[Stored dataset items]
────────────────
Pathway: Cobalamin transport and metabolism - Escherichia coli DH1
KEGG pathway edj04980
Organism: Escherichia coli DH1 (Prokaryotes > Bacteria > Enterobacteria > Escherichia)
Class: Organismal Systems > Digestive system

## Interactions and regulation (reference wiring, genes placed by orthology)
* Key: -> activation, -| inhibition, => induced expression, =| repressed expression, --- binding, -+- dissociation, ..> indirect effect, -/- lost interaction, ... state change.
* Cobamide coenzyme -> scpA
* Cobamide coenzyme --- argK
* argK --- scpA

## Genes
* argK (ECDH1ME8569_2819): LAO/AO transport system kinase [K07588; EC 3.6.5.-]
* scpA (ECDH1ME8569_2818): methylmalonyl-CoA mutase [K01847; EC 5.4.99.2]
* metH (ECDH1ME8569_3875): B12-dependent methionine synthase [K00548; EC 2.1.1.13]
PWY-8275 in Hyphomicrobium nitrativorans
Subsystem of Hyphomicrobium-nitrativorans (paromita98/RECONSTRUCTION-OF-GENOME-SCALE-METABOLIC-MODEL), a genome-scale metabolic model of Hyphomicrobium nitrativorans. It holds 3 reactions.

1. pyruvate ferredoxin oxidoreductase (rxn05938_c0), EC 1.2.7.1, 1.2.7.2
   CO2 + H+ + Acetyl-CoA + 2 Reducedferredoxin <-> Pyruvate + CoA + 2 Oxidizedferredoxin  (cytosol)

2. PDH2 (rxn10951_c0), EC 1.2.7.1, 1.2.7.2
   Pyruvate + 2 H+ + CoA + FMN -> CO2 + Acetyl-CoA + FMNH2  (cytosol)

3. 2-oxobutanoate:ferredoxin 2-oxidoreductase (CoA-propionylating) (rxn05940_c0), EC 1.2.7.1, 1.2.7.2
   CoA + 2-Oxobutyrate + 2 Oxidizedferredoxin -> CO2 + H+ + Propionyl-CoA + 2 Reducedferredoxin  (cytosol)
One subsystem of KBase model GCF_000964565.1, a genome-scale metabolic model of Yersinia ruckeri: 9 reactions and 6 genes.
The model file names no subsystems; reactions are grouped by the subsystem or pathway that their identifiers have in BiGG, VMH, KEGG or MetaCyc.

1. D-ribulose 5-phosphate formate-lyase (L-3,4-dihydroxybutan-2-one 4-phosphate-forming), EC 4.1.99.12
   D-Ribulose5-phosphate => Formate + H+ + 3-4-dihydroxy-2-butanone4-phosphate  (cytosol)
   Genes: UGYR_RS07670 and UGYR_RS01580
   KEGG R07281

2. 5-amino-6-(D-ribitylamino)uracil butanedionetransferase, EC 2.5.1.78
   4--1-D-Ribitylamino-5-aminouracil + 3-4-dihydroxy-2-butanone4-phosphate <=> 2 H2O + Phosphate + H+ + 6-7-Dimethyl-8--1-D-ribityllumazine  (cytosol)
   Genes: UGYR_RS14405
   KEGG R04457

3. 6,7-Dimethyl-8-(1-D-ribityl)lumazine:6,7-dimethyl-8-(1-D-ribityl)lumazine 2,3-butanediyltransferase, EC 2.5.1.9
   H+ + 2 6-7-Dimethyl-8--1-D-ribityllumazine => Riboflavin + 4--1-D-Ribitylamino-5-aminouracil  (cytosol)
   Genes: UGYR_RS02285
   KEGG R00066

4. ATP:riboflavin 5'-phosphotransferase, EC 2.7.1.26
   ATP + Riboflavin <=> ADP + FMN + H+  (cytosol)
   Genes: UGYR_RS12920
   KEGG R00549

5. ATP:FMN adenylyltransferase, EC 2.7.7.2
   ATP + FMN => PPi + FAD  (cytosol)
   Genes: UGYR_RS12920
   KEGG R00161

6. GTP 7,8-8,9-dihydrolase (diphosphate-forming), EC 3.5.4.25
   3 H2O + GTP => PPi + Formate + 3 H+ + 2,5-Diamino-6-(5'-phosphoribosylamino)-4-pyrimidineone  (cytosol)
   Genes: UGYR_RS01580
   KEGG R00425

7. 2,5-Diamino-6-hydroxy-4-(5-phosphoribosylamino)-pyrimidine 2-aminohydrolase, EC 3.5.4.26
   H2O + H+ + 2,5-Diamino-6-(5'-phosphoribosylamino)-4-pyrimidineone => NH3 + 5-Amino-6--5-phosphoribosylaminouracil  (cytosol)
   Genes: UGYR_RS14400
   KEGG R03459

8. 5-amino-6-(5-phosphoribitylamino)uracil:NADP+ 1'-oxidoreductase, EC 1.1.1.193
   NADP + 5-Amino-6--5-phosphoribitylaminouracil <=> NADPH + H+ + 5-Amino-6--5-phosphoribosylaminouracil  (cytosol)
   Genes: UGYR_RS14400
   KEGG R03458

9. pyrimidine phosphatase, EC 3.1.3.-, 3.1.3.104
   H2O + 5-Amino-6--5-phosphoribitylaminouracil => Phosphate + 4--1-D-Ribitylamino-5-aminouracil  (cytosol)
   KEGG R07280

Genes: UGYR_RS07670, UGYR_RS01580, UGYR_RS12920, UGYR_RS14405, UGYR_RS02285, UGYR_RS14400

Subsystem: Riboflavin metabolism
312. Xanthosine transport via proton symport (periplasm)
   H+ [periplasm] + Xanthosine [periplasm] -> H+ [cytosol] + Xanthosine [cytosol]
   Genes: k141_86_6

313. L-xylulose transport in via proton symport (periplasm)
   H+ [periplasm] + L-Xylulose [periplasm] -> H+ [cytosol] + L-Xylulose [cytosol]
   Genes: k141_14_18 and k141_14_19 and k141_14_20

314. D-xylose transport via ABC system (periplasm)
   ATP [cytosol] + H2O [cytosol] + D-Xylose [periplasm] -> ADP [cytosol] + H+ [cytosol] + Phosphate [cytosol] + D-Xylose [cytosol]
   Genes: k141_14_6 and k141_14_7 and k141_14_8

315. D-xylose transport in via proton symport (periplasm)
   H+ [periplasm] + D-Xylose [periplasm] -> H+ [cytosol] + D-Xylose [cytosol]
   Genes: k141_216_96 or k141_97_63

316. 4-hydroxybenzoate transport out via antiporter
   4-Hydroxybenzoate [cytosol] + H+ [periplasm] -> 4-Hydroxybenzoate [periplasm] + H+ [cytosol]
   Genes: k141_167_27 and k141_167_28

317. UHBZ1t LPAREN pp RPAREN
   4-Hydroxybenzoate [periplasm] + H+ [periplasm] -> 4-Hydroxybenzoate [cytosol] + H+ [cytosol]
   Genes: k141_59_135

318. Autoinducer-2 ABC transporter
   ATP [cytosol] + H2O [cytosol] + (2R,4S)-2-methyl-2,3,3,4-tetrahydroxytetrahydrofuran [periplasm] -> ADP [cytosol] + H+ [cytosol] + (2R,4S)-2-methyl-2,3,3,4-tetrahydroxytetrahydrofuran [cytosol] + Phosphate [cytosol]
   Genes: k141_153_6 and k141_153_7 and k141_153_8 and k141_153_9

319. Quorum signal AI-2 exporter
   (2R,4S)-2-methyl-2,3,3,4-tetrahydroxytetrahydrofuran [cytosol] -> (2R,4S)-2-methyl-2,3,3,4-tetrahydroxytetrahydrofuran [periplasm]
   Genes: k141_94_12

320. L-alanine transport via ABC system (periplasm)
   L-Alanine [periplasm] + ATP [cytosol] + H2O [cytosol] -> ADP [cytosol] + L-Alanine [cytosol] + H+ [cytosol] + Phosphate [cytosol]
   Genes: (k141_229_28 and k141_229_29 and k141_229_30) or (k141_229_24 and k141_229_27 and k141_229_28 and k141_229_29 and k141_229_30) or (k141_229_26 and k141_229_27 and k141_229_28 and k141_229_29 and k141_229_30)

321. L-alanine export via facilited diffusion
   L-Alanine [cytosol] -> L-Alanine [periplasm]
   Genes: k141_230_85

322. L-alanine transport in via proton symport (periplasm)
   L-Alanine [periplasm] + H+ [periplasm] -> L-Alanine [cytosol] + H+ [cytosol]
   Genes: k141_106_95 or k141_77_5 or k141_83_32

323. L-alanine transport in via sodium symport (periplasm)
   L-Alanine [periplasm] + Sodium [periplasm] -> L-Alanine [cytosol] + Sodium [cytosol]
   Genes: k141_196_73

324. L-arabinose transport via ABC system (periplasm), EC 3.6.3.17
   L-Arabinose [periplasm] + ATP [cytosol] + H2O [cytosol] -> ADP [cytosol] + L-Arabinose [cytosol] + H+ [cytosol] + Phosphate [cytosol]
   Genes: k141_232_102 and k141_232_103 and k141_232_104

325. L-arabinose transport via proton antiport (periplasm)
   L-Arabinose [cytosol] + H+ [periplasm] -> L-Arabinose [periplasm] + H+ [cytosol]
   Genes: k141_94_49

326. L-arabinose transport via proton symport (periplasm)
   L-Arabinose [periplasm] + H+ [periplasm] -> L-Arabinose [cytosol] + H+ [cytosol]
   Genes: k141_217_13

327. Lysine/Cadaverine antiporter (periplasm)
   1,5-Diaminopentane [cytosol] + H+ [periplasm] + L-Lysine [periplasm] -> 1,5-Diaminopentane [periplasm] + H+ [cytosol] + L-Lysine [cytosol]
   Genes: k141_216_6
────────────────
Problem to solve | In the records, locate each line holding the string "Xanthosine" and copy it.

Finished task |
312. Xanthosine transport via proton symport (periplasm)
   H+ [periplasm] + Xanthosine [periplasm] -> H+ [cytosol] + Xanthosine [cytosol]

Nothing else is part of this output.